The next morning, Janya suggests that we take the ferry to Île Saint-Honorat. There’s not much to see there, especially at this time of the year. We walk around the island and linger at the ruins of the tower, where we have a 360-degree view of the bay. Below, we can see the back of the abbey’s barn. A monk comes out, stands against a wall, lifts the skirt of his soutane, and takes a piss.
“Well, this is it,” I tell her. “This is where the story ends.”
“Or begins,” she says.
“Now that I’ve told you my life story, I’m afraid to lose you.”
“What do you mean?”
“Weird to think about it, but it would be like losing a part of myself.”
“Well, isn’t that what this game is all about?”
“I wish we wouldn’t call it a game anymore.”
“Well, it’s certainly beyond that now.”
“I wish I hadn’t told you so much, but we do have this agreement. I wish you’d tell me something as outlandish or as intimate from your own life. Then I wouldn’t feel so, well, vulnerable.”
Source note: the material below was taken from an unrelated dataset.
ndp (ZFIN:ZDB-GENE-060216-2)
GO-CAM causal activity model. Organism: Danio rerio.

Annotated activities:
- ndp acts causally upstream of or within retina vasculature development in camera-type eye [mutant phenotype: PMID 26908610]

“I could make something up.”
“That’s cheating.”
“Or I could start something outlandish right now.”
“Hmm. What did you have in mind?” I slip my hand inside her blouse. The wind has picked up and is getting icy cold. Her nipples are hard. I pull her other hand down to my crotch.
“Not here,” she says.
“Why not?”
She points to the stone slab behind me. There’s a carved inscription of the Twenty-Third Psalm written in Provençal. She reads it aloud. “Bewitching,” she says. “I don’t get it, but it almost makes me want to believe.”
I check to see that the pissing monk is not in sight. It’s late afternoon. Cannes is all lit up now, a gaudy jewel. “I want to fuck right next to the Twenty-Third Psalm, Janya. I want to do something really, really bad. Let’s fuck right here.”
She presses close to me. I can smell her skin, a scent like orange blossoms which always reminds me of Bangkok.
“Don’t ever leave me,” I whisper in her ear. “I’d go nuts if you did.”
She looks at me in the eye, smiling, wondering.
“What?” I ask her.
“You are so full of surprises. Maybe I should pull one of my own.”
“No, don’t. I hate surprises.”
“Not fair.”
“Okay, but make it nice. Like Christmas or a birthday.”
“Or a baby.”
“No, no babies. Babies scare me. They’re loathsome and full of themselves. Egomaniacs.”
“We were all babies once. Some of us still are.”
“Hmm. Broad hint.”
She presses her lips to mine. “Shut up, baby. Close your eyes and open your heart.” And then she mumbles something strange, and I realize she is reading the psalm again. “Surely goodness and mercy will follow me all the days of my life. I will fear no evil.”